- ATP [cytosol] + H2O [cytosol] + L Methionine S oxide [extracellular space] -> ADP [cytosol] + H+ [cytosol] + L Methionine S oxide [cytosol] + Phosphate [cytosol]. L methionine S oxide transport via ABC system, encoded by WP_008766165.1.
- ATP [cytosol] + H2O [cytosol] + L-Methionine [extracellular space] -> ADP [cytosol] + H+ [cytosol] + L-Methionine [cytosol] + Phosphate [cytosol]. L-methionine transport via ABC system, encoded by WP_008764109.1 or WP_008766165.1.
- Fumarate [extracellular space] + Sodium [extracellular space] -> Fumarate [cytosol] + Sodium [cytosol]. Na+/fumarate symporter, encoded by WP_008762675.1.
- ATP [cytosol] + H2O [cytosol] + Manganese [extracellular space] -> ADP [cytosol] + H+ [cytosol] + Manganese [cytosol] + Phosphate [cytosol]. Manganese transport via ABC system (EC 3.6.3.35), encoded by WP_011107930.1 or WP_032813763.1 or (WP_008759703.1 and WP_011108714.1 and WP_062696006.1).
- H+ [extracellular space] + Manganese [extracellular space] -> H+ [cytosol] + Manganese [cytosol]. Manganese transport in via proton symport, encoded by WP_032840969.1.
- ATP [cytosol] + H2O [cytosol] + Molybdate [extracellular space] -> ADP [cytosol] + H+ [cytosol] + Molybdate [cytosol] + Phosphate [cytosol]. Molybdate transport via ABC system (EC 3.6.3.29), encoded by WP_008759988.1.
- 4 H+ [cytosol] + Sodium [cytosol] + NADH [cytosol] + Ubiquinone-8 [cytosol] -> 3 H+ [periplasm] + Sodium [periplasm] + NAD+ [cytosol] + Ubiquinol-8 [cytosol]. NADH: quinone oxidoreductas, NQR-type, encoded by WP_008763477.1 and WP_008763479.1 and WP_008763480.1 and WP_008763481.1 and WP_008765874.1.
- Potassium [periplasm] + Sodium [periplasm] -> Potassium [cytosol] + Sodium [cytosol]. Potassium/sodium symport system (periplasm), encoded by WP_011109365.1.
- H+ [periplasm] + Ammonium [periplasm] -> H+ [cytosol] + Ammonium [cytosol]. Ammonia ireversible transport (periplasm), encoded by WP_008765058.1.
- Pimelate [extracellular space] -> Pimelate [cytosol]. PIMEtr, no gene assigned.
- ATP [cytosol] + H2O [cytosol] + Phosphate [extracellular space] -> ADP [cytosol] + H+ [cytosol] + 2 Phosphate [cytosol]. Phosphate transport via ABC system (EC 3.6.3.27), encoded by WP_008763547.1 or WP_010538553.1 or (WP_010538553.1 and WP_010538554.1 and WP_010538556.1 and WP_011107710.1).
- H2O [cytosol] + Sodium [cytosol] + Diphosphate [cytosol] -> H+ [cytosol] + Sodium [extracellular space] + 2 Phosphate [cytosol]. Inorganic diphosphatase (sodium translocation), encoded by WP_008767612.1.
- ATP [cytosol] + H2O [cytosol] + Diphosphate [extracellular space] -> ADP [cytosol] + H+ [cytosol] + Phosphate [cytosol] + Diphosphate [cytosol]. Diphosphate transport in via ABC system, encoded by WP_010538553.1.
- ATP [cytosol] + H2O [cytosol] + L-Proline [extracellular space] -> ADP [cytosol] + H+ [cytosol] + Phosphate [cytosol] + L-Proline [cytosol]. L-proline transport via ABC system, encoded by WP_008764109.1 or WP_011107930.1 or (WP_008763296.1 and WP_008767787.1) or (WP_008763296.1 and WP_008763297.1 and WP_008767787.1).
Model Exported from COBRA Toolbox (emilpaulitz/PCM): MetaCyc:glutamate-glutamine shuttle
Organism: an organism or community that the file does not name
4 reactions and 4 genes.

1. Gln synthetase (GlnS_h), EC 6.3.1.2
   Adenosine 5-triphosphate + Glutamate + Ammonia + 1.55063 prot_G01476 → Adenosine 5-diphosphate + Orthophosphate + Glutamine + H+, proton  (chloroplast)
   Genes: ATBay_0_5G35890

2. L-glutamate:ferredoxin oxidoreductase (transaminating) (R00021_EXP_1), EC 1.4.7.1
   alpha-Ketoglutarate, 2-Oxoglutarate + Glutamine + 2 H+, proton + 2 Reduced ferredoxin + 0.30047 prot_G00615 → 2 Glutamate + 2 Oxidized ferredoxin  (chloroplast)
   Genes: ATBay_0_2G40510

3. L-glutamate:ferredoxin oxidoreductase (transaminating) (R00021_EXP_2), EC 1.4.7.1
   alpha-Ketoglutarate, 2-Oxoglutarate + Glutamine + 2 H+, proton + 2 Reduced ferredoxin + 0.298901 prot_G01325 → 2 Glutamate + 2 Oxidized ferredoxin  (chloroplast)
   Genes: ATBay_0_5G13020

4. L-glutamate:ferredoxin oxidoreductase (transaminating) (R00021_EXP_3), EC 1.4.7.1
   alpha-Ketoglutarate, 2-Oxoglutarate + Glutamine + 2 H+, proton + 2 Reduced ferredoxin + 0.40953 prot_G01443 → 2 Glutamate + 2 Oxidized ferredoxin  (chloroplast)
   Genes: ATBay_0_5G52120

Genes: ATBay_0_5G35890, ATBay_0_2G40510, ATBay_0_5G13020, ATBay_0_5G52120
# Hexuronide and Hexuronate Degradation (SMP0439822)

Organism: Acinetobacter johnsonii SH046
Category: Metabolite Pathway / Metabolic
Propagated by homology from SMP0000854

## Description
Beta-D-glucuronosides, D-glucuronate and D-fructuronate can be used as a source of carbon for E.coli. They are imported into E.coli's periplasmic space by membrane-associated protein (UidC/gusC), and are further imported into cytoplasm by hydrogen symporter. Beta-glucuronides undergoes hydrolysis by beta-D-glucuronidase to form D-glucuronate. D-glucuronate is isomerized by D-glucuronate isomerase to form D-fructuronate. D-fructuronate is further reduced to D-mannonate by D-mannonate oxidoreductase. D-mannonate dehydratase dehydrated to yield 2-dehydro-3-deoxy-D-gluconate. At this point, a common enzyme, 2-keto-3-deoxygluconokinase, phosphorylates 2-dehydro-3-deoxy-D-gluconate to yield 2-dehydro-3-deoxy-D-gluconate-6-phosphate. This product is then process by KHG/KDPG aldolase which in turn produces D-Glyceraldehyde 3-phosphate and Pyruvic Acid which then go into their respective sub pathways: glycolysis and pyruvate dehydrogenase. The pathway can also start from 3 other points: a hydrogen ion symporter (gluconate/fructuronate transporter GntP) of D-fructuronate, a hydrogen ion symporter (Hexuronate transporter) of aldehydo-D-galacturonate that spontaneously turns into D-tagaturonate. This compound can also be obtained by the reaction of aldehydo-L-galactonate with a NAD dependent l-galactonate oxidoreductase resulting in the release of NADH, hydrogen ion. Tagaturonate then undergoes an NADH-dependent reduction to D-altronate through an altronate oxidoreductase. D-altronate undergoes dehydration to yield 2-dehydro-3-deoxy-D-gluconate, the third and last point where the reaction can start from a hydrogen symporter of a 2-dehydro-3-deoy-D-gluconate.
TRANSPORT, GOLGI APPARATUS in an organism or community that the file does not name
Subsystem of Reduced_model_CF_ZeLa_P4_Bio145 (LewisLabUCSD/iCHO3K), a genome-scale metabolic model of an organism or community that the file does not name. It holds 44 reactions and 31 genes.

reaction | equation | compartment | EC | gene rule | PMID
N-acetyl-glucosamine golgi transport | n-acetyl-d-glucosamine [Golgi apparatus] <-> n-acetyl-d-glucosamine [cytosol] | several | - | Abcc1 | -
acetate transport, Golgi apparatus | acetate [cytosol] <-> acetate [Golgi apparatus] | several | - | Slc16a13 | -
ceramide transport protein | n-acylsphingosine [cytosol] <-> n-acylsphingosine [Golgi apparatus] | several | - | Cert1 | -
Alkaline Ceramidase 2 (Acer2) Or Alkaline Ceramidase 3 (Acer3) | h2o + n-acylsphingosine -> r total + sphingosine | Golgi apparatus | - | Acer2 or Acer3 | -
Fatty Acid Intracellular Transport | rtotal c [cytosol] <-> r total [Golgi apparatus] | several | - | - | -
Sphingosine Intracellular Transport | sphingosine cytosol [cytosol] <-> sphingosine [Golgi apparatus] | several | - | - | -
ceramide transport protein | d-glucosyl-n-acylsphingosine [cytosol] <-> d-glucosyl-n-acylsphingosine [Golgi apparatus] | several | - | Cert1 | -
CMP-Sia Golgi transport via CMP antiport | cmp c9h12n3o8p [Golgi apparatus] + cmp-n-acetylneuraminate [cytosol] <-> cmp-n-acetylneuraminate [Golgi apparatus] + cmp c9h12n3o8p [cytosol] | several | - | Slc35a1 | -
CO2 Golgi transport | co2 [cytosol] <-> co2 [Golgi apparatus] | several | - | - | -
CoA transport in Golgi via diffusion | CoA [cytosol] <-> CoA [Golgi apparatus] | several | - | - | -
digalside hs intracellular transport | digalactosylceramide [cytosol] <-> digalactosylceramide [Golgi apparatus] | several | - | - | -
F1alpha transport (from golgi to lysosome) | f1alpha [Golgi apparatus] <-> f1alpha [lysosome] | several | - | - | -
blood group intracellular transport | (gal)4 (glc)1 (glcnac)2 (lfuc)1 (cer)1 (14) [Golgi apparatus] <-> (gal)4 (glc)1 (glcnac)2 (lfuc)1 (cer)1 (14) [cytosol] | several | - | - | -
GDPFuc Golgi transport via GMP antiport | gdp-l-fucose [cytosol] + gmp c10h12n5o8p [Golgi apparatus] <-> gdp-l-fucose [Golgi apparatus] + gmp c10h12n5o8p [cytosol] | several | - | Slc35c1 | -
GDP cytosol - golgi transport | gdp c10h12n5o11p2 [cytosol] <-> gdp c10h12n5o11p2 [Golgi apparatus] | several | - | - | -
glucose transport, Golgi apparatus | d-glucose [cytosol] <-> d-glucose [Golgi apparatus] | several | - | Slc2a1 or Slc50a1 | -
H2O transport, Golgi apparatus | h2o [cytosol] <-> h2o [Golgi apparatus] | several | - | - | -
HMR_6578 | atp c10h12n5o13p3 [Golgi apparatus] <-> atp c10h12n5o13p3 [cytosol] | several | - | Arcn1 or Cope or Copa or Copb1 or Copg2 or Copg1 or Copb2 | -
HMR_7743 | H+ [cytosol] + gdp c10h12n5o11p2 [cytosol] <-> H+ [Golgi apparatus] + gdp c10h12n5o11p2 [Golgi apparatus] | several | - | Kpna6 or Xpo7 or Xpo6 | -
mannose efflux from Golgi apparatus | d-mannose [Golgi apparatus] -> d-mannose [cytosol] | several | - | - | -
sodium proton antiporter (H:NA is 1:1) | H+ [Golgi apparatus] + sodium [cytosol] <-> H+ [cytosol] + sodium [Golgi apparatus] | several | - | Slc9a7 or Slc9a8 | -
oagd3 hs intracellular transport | 9-o-acetylated gd3 [cytosol] <-> 9-o-acetylated gd3 [Golgi apparatus] | several | - | - | -
3'-Phosphoadenylyl sufate Golgi transport | 3'-phosphoadenosine 5'-phosphosulfate; (2r,3s,4r,5r)-5-(6-amino-9h-purin-9-yl)-4-hydroxy-2-({[(sulfonatooxy)phosphinato]oxy}methyl)oxolan-3-yl phosphate [cytosol] <-> 3'-phosphoadenosine 5'-phosphosulfate; (2r,3s,4r,5r)-5-(6-amino-9h-purin-9-yl)-4-hydroxy-2-({[(sulfonatooxy)phosphinato]oxy}methyl)oxolan-3-yl phosphate [Golgi apparatus] | several | - | Slc35b2 | -
adenosine 3',5'-bisphosphate Golgi transport | adenosine 3',5'-bismonophosphate [Golgi apparatus] -> adenosine 3',5'-bismonophosphate [cytosol] | several | - | - | -
phosphate transport, Golgi apparatus | phosphate [Golgi apparatus] -> phosphate [cytosol] | several | - | - | -
SameRxns108 | 1-phosphatidyl-1d-myo-inositol(1-) [Golgi apparatus] <-> 1-phosphatidyl-1d-myo-inositol(1-) [cytosol] | several | - | - | -
SameRxns109 | phosphatidylinositol 4,5-bisphosphate [Golgi apparatus] <-> phosphatidylinositol 4,5-bisphosphate [cytosol] | several | - | - | -
SameRxns148 | trihexosyl ceramide [cytosol] <-> trihexosyl ceramide [Golgi apparatus] | several | - | - | -
SameRxns165 | atp c10h12n5o13p3 [Golgi apparatus] <-> atp c10h12n5o13p3 [extracellular space] | several | - | - | -
Ser/Thr transport (from golgi to lysosome) | protein-linked serine or threonine residue (o-glycosylation site) [Golgi apparatus] <-> protein-linked serine or threonine residue (o-glycosylation site) [lysosome] | several | - | - | -
Xyl-L-Ser (protein) transport from endoplasmic reticulum to Golgi apparatus | xyl-l-ser (protein) [endoplasmic reticulum] -> xyl-l-ser (protein) [Golgi apparatus] | several | - | - | -
Phytoceramide Transport, Golgi Apparatus | phytoceramide [cytosol] -> phytoceramide [Golgi apparatus] | several | - | Cert1 | -
Phytosphingosine Transport, from Golgi to Cytosol (Flippase?) | phytosphingosine [Golgi apparatus] -> phytosphingosine [cytosol] | several | - | - | -
Sphinganine Intracellular Transport | sphinganine c18h40no2 [cytosol] <-> sphinganine [Golgi apparatus] | several | - | - | -
Dihydroceramide Transport, Golgi Apparatus | dihydroceramide [cytosol] -> dihydroceramide [Golgi apparatus] | several | - | - | -
cholesterol efflux (ATP depedent), golgi | atp c10h12n5o13p3 [cytosol] + h2o [cytosol] + chsterol c [Golgi apparatus] -> H+ [cytosol] + phosphate [cytosol] + adp c10h12n5o10p2 [cytosol] + chsterol c [cytosol] | several | - | Abca1 | -
HMR 1916 | chsterol c [cytosol] <-> chsterol c [Golgi apparatus] | several | - | Npc1 or Npc2 | -
magnesium efflux, sodium dependent, golgi | sodium [cytosol] + magnesium [Golgi apparatus] -> magnesium [cytosol] + sodium [Golgi apparatus] | several | - | LOC100771510 | -
magnesium transport (uniport), golgi | magnesium [cytosol] -> magnesium [Golgi apparatus] | several | - | Mmgt1 | -
UDP-Gal Golgi transport via CMP antiport | udpgalactose [cytosol] + ump c9h11n2o9p [Golgi apparatus] <-> ump c9h11n2o9p [cytosol] + udpgalactose [Golgi apparatus] | several | - | Slc35a2 | -
UDPGlcA Golgi transport via UMP antiport | ump c9h11n2o9p [cytosol] + udp-d-glucuronate [Golgi apparatus] <-> udp-d-glucuronate [cytosol] + ump c9h11n2o9p [Golgi apparatus] | several | - | - | -
UDP-Xyl Golgi transport via CMP antiport | udp-d-xylose [cytosol] + ump c9h11n2o9p [Golgi apparatus] <-> ump c9h11n2o9p [cytosol] + udp-d-xylose [Golgi apparatus] | several | - | Slc35b4 | -
UDP-GalNAc Golgi transport via CMP antiport | udp-n-acetyl-d-galactosamine [cytosol] + ump c9h11n2o9p [Golgi apparatus] <-> ump c9h11n2o9p [cytosol] + udp-n-acetyl-d-galactosamine [Golgi apparatus] | several | - | Slc35a2 | -
UDP-GlcNAc Golgi transport via CMP antiport | udp-n-acetyl-d-glucosamine [cytosol] + ump c9h11n2o9p [Golgi apparatus] <-> ump c9h11n2o9p [cytosol] + udp-n-acetyl-d-glucosamine [Golgi apparatus] | several | - | Slc35a3 or Slc35b4 or Slc35d2 | -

Task instructions >> Print exactly the lines of the listing above starting at the line containing "glucose transport, Golgi" and ending at the line containing "oagd3 hs intracellular", both included.

Answer below >>
glucose transport, Golgi apparatus | d-glucose [cytosol] <-> d-glucose [Golgi apparatus] | several | - | Slc2a1 or Slc50a1 | -
H2O transport, Golgi apparatus | h2o [cytosol] <-> h2o [Golgi apparatus] | several | - | - | -
HMR_6578 | atp c10h12n5o13p3 [Golgi apparatus] <-> atp c10h12n5o13p3 [cytosol] | several | - | Arcn1 or Cope or Copa or Copb1 or Copg2 or Copg1 or Copb2 | -
HMR_7743 | H+ [cytosol] + gdp c10h12n5o11p2 [cytosol] <-> H+ [Golgi apparatus] + gdp c10h12n5o11p2 [Golgi apparatus] | several | - | Kpna6 or Xpo7 or Xpo6 | -
mannose efflux from Golgi apparatus | d-mannose [Golgi apparatus] -> d-mannose [cytosol] | several | - | - | -
sodium proton antiporter (H:NA is 1:1) | H+ [Golgi apparatus] + sodium [cytosol] <-> H+ [cytosol] + sodium [Golgi apparatus] | several | - | Slc9a7 or Slc9a8 | -
oagd3 hs intracellular transport | 9-o-acetylated gd3 [cytosol] <-> 9-o-acetylated gd3 [Golgi apparatus] | several | - | - | -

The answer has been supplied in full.